**Data excerpts:**

## Genes
* PIK3CB (136121894): phosphatidylinositol-4,5-bisphosphate 3-kinase catalytic subunit alpha/beta/delta [K00922; EC 2.7.1.153]
* PIK3CA (136122218): phosphatidylinositol-4,5-bisphosphate 3-kinase catalytic subunit alpha/beta/delta [K00922; EC 2.7.1.153]
* PIK3CD (136137001): phosphatidylinositol-4,5-bisphosphate 3-kinase catalytic subunit alpha/beta/delta [K00922; EC 2.7.1.153]
* CTNNB1 (136129187): catenin beta 1 [K02105]
* PIK3R1 (136120986): phosphoinositide-3-kinase regulatory subunit alpha/beta/delta [K02649]
* PIK3R2 (136121133): phosphoinositide-3-kinase regulatory subunit alpha/beta/delta [K02649]
* PIK3R3 (136139988): phosphoinositide-3-kinase regulatory subunit alpha/beta/delta [K02649]
* GSK3B (136122492): glycogen synthase kinase 3 beta [K03083; EC 2.7.11.26]
* VWF (136131511): von Willebrand factor [K03900]
* FGA (136123695): fibrinogen alpha chain [K03903]
* FGB (136123294): fibrinogen beta chain [K03904]
* FGG (136123436): fibrinogen gamma chain [K03905]
* C3 (136119981): complement component 3 [K03990]
* EGF (136123312): (RefSeq) pro-epidermal growth factor isoform X1 [K04357]
* PDGFA (136134750): (RefSeq) platelet-derived growth factor subunit A isoform X1 [K04359]
* EGFR (136127833): epidermal growth factor receptor [K04361; EC 2.7.10.1]
* PDGFRA (136123568): platelet-derived growth factor receptor alpha [K04363; EC 2.7.10.1]
* RAC1 (136135112): Ras-related C3 botulinum toxin substrate 1 [K04392]
* CDC42 (136132990): cell division control protein 42 [K04393]
* FLNA (136141986): filamin-A [K04437]
* AKT1 (136118632): RAC serine/threonine-protein kinase [K04456; EC 2.7.11.1]
* AKT3 (136136354): RAC serine/threonine-protein kinase [K04456; EC 2.7.11.1]
* AKT2 (136141045): RAC serine/threonine-protein kinase [K04456; EC 2.7.11.1]
* CCND1 (136126616): G1/S-specific cyclin-D1 [K04503]
* ERBB2 (136138002): receptor tyrosine-protein kinase erbB-2 [K05083; EC 2.7.10.1]
* IGF1R (136118169): insulin-like growth factor 1 receptor [K05087; EC 2.7.10.1]
* PDGFRB (136119986): platelet-derived growth factor receptor beta [K05089; EC 2.7.10.1]
* FLT1 (136137781): FMS-like tyrosine kinase 1 [K05096; EC 2.7.10.1]
* FLT4 (136120336): FMS-like tyrosine kinase 4 [K05097; EC 2.7.10.1]
* KDR (136123466): kinase insert domain protein receptor [K05098; EC 2.7.10.1]
* MET (136128057): proto-oncogene tyrosine-protein kinase Met [K05099; EC 2.7.10.1]
* VEGFA (136128819): (RefSeq) vascular endothelial growth factor A, long form isoform X1 [K05448]
* VEGFC (136141797): (RefSeq) vascular endothelial growth factor C [K05449]
* VEGFD (136142970): (RefSeq) vascular endothelial growth factor D [K05449]
* PDGFC (136123836): (RefSeq) platelet-derived growth factor C [K05450]
* PDGFD (136127346): (RefSeq) platelet-derived growth factor D isoform X1 [K05450]
* IGF1 (136130428): (RefSeq) insulin-like growth factor I isoform X1 [K05459]
* HGF (136128547): (RefSeq) hepatocyte growth factor isoform X1 [K05460]
* LAMC1 (136138286): laminin, gamma 1 [K05635]
* LAMB1 (136128445): laminin, beta 1 [K05636]
* LAMA2 (136131848): laminin, alpha 1/2 [K05637]
* LAMA1 (136132578): laminin, alpha 1/2 [K05637]
* CDH1 (136140919): cadherin 1, type 1, E-cadherin [K05689]
* ACTB (136134336): actin beta/gamma 1 [K05692]
* ACTG1 (136138031): actin beta/gamma 1 [K05692]
* ACTN4 (136140435): actinin alpha 1/4 [K05699]
* ACTN1 (136142204): actinin alpha 1/4 [K05699]
* VCL (136136352): vinculin [K05700]
* SRC (136134900): tyrosine-protein kinase Src [K05704; EC 2.7.10.2]
* FN1 (136125955): fibronectin 1 [K05717]
* ITGAL (136134730): integrin alpha L [K05718]
* ITGB1 (136117990): integrin beta 1 [K05719]
* PTK2 (136137121): focal adhesion kinase 1 [K05725; EC 2.7.10.2]
* ARHGEF6 (136143056): Rho guanine nucleotide exchange factor 6 [K05729]
* PXN (136133262): paxillin [K05760]
* COL1A2 (136127864): collagen type I alpha [K06236]
* COL1A1 (136138667): collagen type I alpha [K06236]
* COL4A4 (136125443): collagen type IV alpha [K06237]
* COL4A3 (136125966): collagen type IV alpha [K06237]
* COL4A1 (136137480): collagen type IV alpha [K06237]
* COL4A2 (136137571): collagen type IV alpha [K06237]
* COL4A6 (136142223): collagen type IV alpha [K06237]
* COL4A5 (136142442): collagen type IV alpha [K06237]
* COL6A6 (136122632): collagen type VI alpha [K06238]
* COL6A5 (136122768): collagen type VI alpha [K06238]
* COL6A1 (136122912): collagen type VI alpha [K06238]
* COL6A2 (136122926): collagen type VI alpha [K06238]
* COL6A3 (136125980): collagen type VI alpha [K06238]
* LAMA3 (136132563): laminin, alpha 3/5 [K06240]
* LAMA5 (136135449): laminin, alpha 3/5 [K06240]
* LAMA4 (136131867): laminin, alpha 4 [K06241]
* LAMB2 (136129939): laminin, beta 2 [K06243]
* LAMB3 (136127496): laminin, beta 3 [K06244]
* LAMB4 (136127877): laminin, beta 4 [K06245]
* LAMC2 (136120575): laminin, gamma 2 [K06246]
* LAMC3 (136125148): laminin, gamma 3 [K06247]
* CHAD (136138790): chondroadherin [K06248]
* RELN (136128075): reelin [K06249; EC 3.4.21.-]
* SPP1 (136123328): secreted phosphoprotein 1 [K06250]
* VTN (136138318): vitronectin [K06251]
* TNR (136120567): tenascin [K06252]
* TNC (136124540): tenascin [K06252]
* TNXB (136128780): tenascin [K06252]
* TNN (136131224): tenascin [K06252]
* IBSP (136123708): integrin binding sialoprotein [K06253]
* TLN2 (136119260): talin [K06271]
* TLN1 (136124846): talin [K06271]
* ILK (136126298): integrin-linked kinase [K06272; EC 2.7.11.1]
* PARVA (136126607): parvin [K06275]
* PARVB (136130525): parvin [K06275]
* PARVG (136131250): parvin [K06275]
* ITGAM (136135272): integrin alpha M [K06461]
* ITGAX (136135078): integrin alpha X [K06462]
* ITGB2 (136122158): integrin beta 2 [K06464]
* ITGA2B (136137975): integrin alpha 2B [K06476]
* ITGA1 (136120155): integrin alpha 1 [K06480]
* ITGA2 (136119964): integrin alpha 2 [K06481]
* ITGA3 (136138145): integrin alpha 3 [K06482]
* ITGA4 (136125506): integrin alpha 4 [K06483]
* ITGA5 (136131197): integrin alpha 5 [K06484]
* ITGA6 (136126007): integrin alpha 6 [K06485]
* ITGAV (136126124): integrin alpha V [K06487]
* ICAM1 (136120621): intercellular adhesion molecule 1 [K06490]
* ITGB3 (136138537): integrin beta 3 [K06493]
* ICAM2 (136138901): intercellular adhesion molecule 2 [K06523]
* ITGAE (136139150): integrin alpha E [K06524]
* ITGB4 (136138647): integrin beta 4 [K06525]
* VCAM1 (136118795): vascular cell adhesion molecule 1 [K06527]
* ITGA7 (136131277): integrin alpha 7 [K06583]
* ITGA8 (136118100): integrin alpha 8 [K06584]
* ITGA9 (136129101): integrin alpha 9 [K06585]
* ITGA10 (136122407): integrin alpha 10 [K06586]
* ITGA11 (136118490): integrin alpha 11 [K06587]
* ITGB5 (136122668): integrin beta 5 [K06588]
* ITGB6 (136125623): integrin beta 6 [K06589]
* ITGB7 (136130869): integrin beta 7 [K06590]
* ITGB8 (136127894): integrin beta 8 [K06591]
* ITGAD (136135271): integrin alpha D [K06594]
* MADCAM1 (136120477): mucosal vascular addressin cell adhesion molecule 1 [K06779]
* NPNT (136123235): nephronectin [K06824]
* FBN1 (136119436): fibrillin 1 [K06825]
* MTOR (136123072): serine/threonine-protein kinase mTOR [K07203; EC 2.7.11.1]
* RAC2 (136130879): Ras-related C3 botulinum toxin substrate 2 [K07860]
* RAC3 (136138781): Ras-related C3 botulinum toxin substrate 3 [K07861]
* COL9A2 (136125015): collagen type IX alpha [K08131]
* COL9A1 (136131921): collagen type IX alpha [K08131]
* COL9A3 (136135155): collagen type IX alpha [K08131]
* CCND2 (136130547): G1/S-specific cyclin-D2 [K10151]
* CCND3 (136128857): G1/S-specific cyclin-D3 [K10152]
* TGFB1 (136141311): (RefSeq) transforming growth factor beta-1 proprotein isoform X1 [K13375]
* THBS1 (136118049): thrombospondin 1 [K16857]
* VEGFB (136127135): (RefSeq) vascular endothelial growth factor B isoform X1 [K16858]
* PGF (136118752): (RefSeq) placenta growth factor isoform X1 [K16859]
* FERMT3 (136127633): kindlin 3 [K17084]
* PDGFB (136130582): (RefSeq) platelet-derived growth factor subunit B isoform X1 [K17386]
* COL2A1 (136131160): collagen type II alpha [K19719]
* DMP1 (136123772): dentin matrix acidic phosphoprotein 1 [K23328]
* LIMS2 (136126137): LIM and senescent cell antigen-like-containing domain protein 1/2 [K23354]
* LIMS1 (136133988): LIM and senescent cell antigen-like-containing domain protein 1/2 [K23354]
* FRAS1 (136123349): extracelluar matrix protein FRAS1 [K23379]
* FREM1 (136124312): FRAS1-related extracelluar matrix protein 1/2 [K23380]
* FREM2 (136137627): FRAS1-related extracelluar matrix protein 1/2 [K23380]
* DSPP (136123847): dentin sialophosphoprotein [K23573]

**What is being asked:**
Of the lines above, retype only those from the line containing "(136127864): collagen type I alpha [K06236]" through the line containing "(136137571): collagen type IV alpha [K06237]", including both, exactly.

**Solved exercise:**
* COL1A2 (136127864): collagen type I alpha [K06236]
* COL1A1 (136138667): collagen type I alpha [K06236]
* COL4A4 (136125443): collagen type IV alpha [K06237]
* COL4A3 (136125966): collagen type IV alpha [K06237]
* COL4A1 (136137480): collagen type IV alpha [K06237]
* COL4A2 (136137571): collagen type IV alpha [K06237]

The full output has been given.